Acabé saliéndome con la mía, porque lo que llegaría a ser Casa Inés era todavía la sede de una sociedad gastronómica, un salón rectangular, diáfano, que sus antiguos propietarios no habían despojado aún de tres mesas corridas, larguísimas, con sillas de tijera a ambos lados, que le prestaban el triste aspecto del refectorio de un convento. A las chicas les entusiasmó aquel espacio, que casi triplicaba el de los comedores de los que habíamos dispuesto hasta entonces, pero yo les advertí que si aspirábamos a tener un buen restaurante, y no una casa de comidas baratas, no nos iba a quedar más remedio que fragmentarlo de alguna forma.
Aquella fue nuestra primera gran discusión, y al principio, me dejaron sola, pero no cedí. Durante una semana, entré en todos los buenos restaurantes de Toulouse con alguna de ellas, y mientras me acercaba al maître para preguntar por una reserva inexistente, las dejé curiosear, convencerse de que yo tenía razón. Amparo fue la que más se resistió, pero al final, ella también acabó por admitir que si repartíamos las mesas en tres salones más reducidos, facilitaríamos el servicio, evitaríamos el mal efecto de las que se quedaran vacías, y crearíamos un ambiente más acogedor. Cuando las puse a todas de acuerdo, volvimos a discutir, porque las separaciones tenían que ser movibles, para que pudiéramos ampliar o encoger los comedores según nos conviniera, y cada una tenía su opinión. Montse quería biombos, Angelita, paneles de tela como los de los consultorios de los médicos, que salían más baratos, y Amparo era partidaria de tabiques auténticos «y nos quitamos de problemas». Lola, sin embargo, apoyó mi propuesta, y buscó un carpintero bueno, rápido, eficaz, español y comunista, que nos hizo unos paneles de madera barnizada y algo menos de dos metros de altura, que se anclaban en el suelo con unos pivotes y eran tan sólidos que permitían hasta colgar cuadros ligeros en su superficie central. Estaban unidos por unas bisagras tan primorosas que, cuando estaban extendidos, no se veían, pero permitían plegarlos completamente sobre sí mismos, para guardarlos en el almacén cuando conviniera.
En diciembre de 1945, los retiramos todos por primera vez para celebrar el cincuenta cumpleaños de Dolores Ibárruri, el primer gran compromiso público de Casa Inés.

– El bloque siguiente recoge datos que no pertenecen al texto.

iCre1355_hetero (FarukEfe/McMasterU-iGEM-2025-Modelling): genome-scale metabolic model of Chlamydomonas reinhardtii
File iCre1355_hetero.xml in the GitHub repository FarukEfe/McMasterU-iGEM-2025-Modelling.

The model has 2407 reactions, 1857 metabolites and 1469 genes. Metabolites by compartment: cytosol 741, chloroplast 478, mitochondria 307, extra-organism 80, glyoxysome 75, nucleus 50, thylakoid Lumen 45, flagellum 30, Golgi Apparatus 26, eyespot 24, inner Mitochondrial membrane space 1.

Subsystems (reactions, genes):
- Glycerolipid metabolism: 348, 65
- Transport, chloroplast: 132, 70
- Transport, mitochondria: 129, 76
- Purine metabolism: 119, 128
- Pyrimidine metabolism: 76, 53
- Glycerophospholipid metabolism: 74, 41
- Transport, extracellular: 74, 56
- Fatty acid biosynthesis: 62, 30
- Porphyrin and chlorophyll metabolism: 58, 65
- Exchange: 55, 0
- Biosynthesis of steroids: 53, 38
- Glycolysis / Gluconeogenesis: 49, 55
- Fatty acid metabolism: 46, 25
- Pyruvate metabolism: 44, 66
- Glycine, serine and threonine metabolism: 39, 51
- Phenylalanine, tyrosine and tryptophan biosynthesis: 38, 32
- Arginine and proline metabolism: 37, 28
- Demand: 36, 0
- Inositol phosphate metabolism: 36, 26
- Carbon fixation: 35, 60
- Valine, leucine and isoleucine degradation: 33, 22
- Transport, glyoxysome: 32, 29
- Valine, leucine and isoleucine biosynthesis: 29, 21
- Carotenoid biosynthesis: 28, 21
- Methionine metabolism: 28, 25
- Alanine and aspartate metabolism: 26, 35
- Glutamate metabolism: 26, 33
- Histidine metabolism: 26, 17
- N-Glycan biosynthesis: 26, 23
- TCA cycle: 25, 23
- Fatty acid elongation in mitochondria: 24, 5
- Galactose metabolism: 23, 20
- O-Glycan biosynthesis: 23, 15
- Nitrogen metabolism: 22, 32
- Pantothenate and CoA biosynthesis: 22, 19
- Reactions with no subsystem: 22, 92
- Glyoxylate metabolism: 21, 36
- Propanoate metabolism: 21, 17
- Nicotinate and nicotinamide metabolism: 20, 24
- Butanoate metabolism: 19, 12
- Folate biosynthesis: 19, 15
- Pentose phosphate pathway: 19, 18
- Biotin metabolism: 18, 16
- Selenoamino acid metabolism: 18, 18
- Transport, thylakoid lumen: 18, 3
- One carbon pool by folate: 17, 13
- Retinol metabolism: 16, 15
- Cysteine metabolism: 15, 21
- Fructose and mannose metabolism: 15, 19
- Starch and sucrose metabolism: 15, 22
- Transport, nucleus: 15, 12
- Ascorbate and aldarate metabolism: 14, 12
- Sphingolipid metabolism: 14, 17
- Riboflavin metabolism: 13, 14
- Vitamin B6 metabolism: 13, 12
- beta-Alanine metabolism: 12, 14
- Biosynthesis of unsaturated fatty acids: 12, 18
- Cysteine and methionine metabolism: 12, 12
- Oxidative phosphorylation: 12, 79
- Spectral decomposition: 12, 0
- Transport, eyespot: 12, 0
- Sulfur metabolism: 11, 36
- Drug metabolism - cytochrome P450: 11, 6
- Lysine biosynthesis: 11, 15
- CO2 fixation: 11, 20
- Amino sugar and nucleotide sugar metabolism: 10, 11
- Urea cycle and metabolism of amino groups: 10, 7
- Drug metabolism - other enzymes: 10, 13
- Glutathione metabolism: 10, 12
- Thiamine metabolism: 9, 8
- Glycolysis / Gluconeogenesis;Carbon fixation: 8, 12
- Polyamine metabolism: 8, 15
- Transport, flagella: 7, 5
- Transport, Golgi: 7, 1
- Tyrosine metabolism: 7, 9
- Arginine and proline metabolism;Urea cycle and metabolism of amino groups: 6, 4
- Glycolysis / Gluconeogenesis;Alanine and aspartate metabolism: 6, 10
- Starch metabolism: 6, 30
- Valine, leucine and isoleucine degradation;Valine, leucine and isoleucine biosynthesis: 6, 2
- Pentose phosphate pathway;Carbon fixation: 5, 4
- TCA cycle;CO2 fixation: 5, 6
- Terpenoid backbone biosynthesis: 5, 2
- Cofactor recycling: 4, 11
- Linoleic acid metabolism: 4, 2
- Methionine metabolism;Urea cycle and metabolism of amino groups: 4, 3
- Nitrogen metabolism;Histidine metabolism: 4, 0
- TCA cycle;Carbon fixation;CO2 fixation: 4, 5
- Alanine and aspartate metabolism;Glycine, serine and threonine metabolism: 3, 6
- beta-Alanine metabolism;Pyrimidine metabolism: 3, 3
- Glutamate metabolism;Nitrogen metabolism: 3, 4
- Glycine, serine and threonine metabolism;Lysine biosynthesis: 3, 5
- Glyoxylate metabolism;Pyruvate metabolism: 3, 1
- Pyruvate metabolism;Glyoxylate metabolism: 3, 12
- Urea degradation: 3, 3
- Biomass: 3, 0
- Alanine and aspartate metabolism;Nitrogen metabolism: 2, 5
- Callose biosynthesis: 2, 7
- Cysteine metabolism;Sulfur metabolism: 2, 3
- Glutamate metabolism;Glutathione metabolism: 2, 2
- Glutamate metabolism;Nitrogen metabolism;Arginine and proline metabolism: 2, 0
- Glycolysis / Gluconeogenesis;Pyruvate metabolism: 2, 1
- High-mannose type N-glycan biosynthesis: 2, 4
- Methane metabolism: 2, 4
- Pentose and glucuronate interconversions: 2, 2
- TCA cycle;Oxidative phosphorylation: 2, 3
- TCA cycle;Pyruvate metabolism;Carbon fixation: 2, 1
- ATP maintenance: 1, 0
- Carbon fixation;Glutamate metabolism;Alanine and aspartate metabolism: 1, 4
- Carbon fixation;Pyruvate metabolism: 1, 6
- Glutamate metabolism;Arginine and proline metabolism: 1, 2
- Glycolysis / Gluconeogenesis;Alanine and aspartate metabolism;Glycine, serine and threonine metabolism: 1, 1
- Glycolysis / Gluconeogenesis;Valine, leucine and isoleucine degradation: 1, 2
- Glyoxylate and dicarboxylate metabolism: 1, 2
- Glyoxylate metabolism;CO2 fixation: 1, 1
- Protein synthesis: 1, 0
- Pyruvate metabolism;CO2 fixation: 1, 8
- Starch and sucrose metabolism;Galactose metabolism: 1, 1
- TCA cycle;Alanine and aspartate metabolism: 1, 1
- Tryptophan metabolism: 1, 3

Angelita se cabreó desde el mismo momento en que el Partido nos sugirió que cerráramos el restaurante, «¿y por qué?, —decía—, si van a venir sólo treinta personas, ¿por qué no podemos abrir el comedor del fondo, vamos a ver?, —y su enfado fue en aumento con cada uno de los preparativos—, ¿flores?, ¿también vamos a tener que poner flores?, ¿y tarjetitas de recuerdo?, ¡que paguen ellos las tarjetitas!», pero eso no fue nada en comparación con la bronca que nos echó cuando nos quedamos solas, después del banquete.
—Esto no puede ser, os lo digo de verdad.
Todas sonreímos al verla, tan seria, tan responsable, mientras andaba en círculo con una factura en una mano, la otra en la cabeza, como un animal enjaulado que todavía no se hubiera resignado a no encontrar una salida.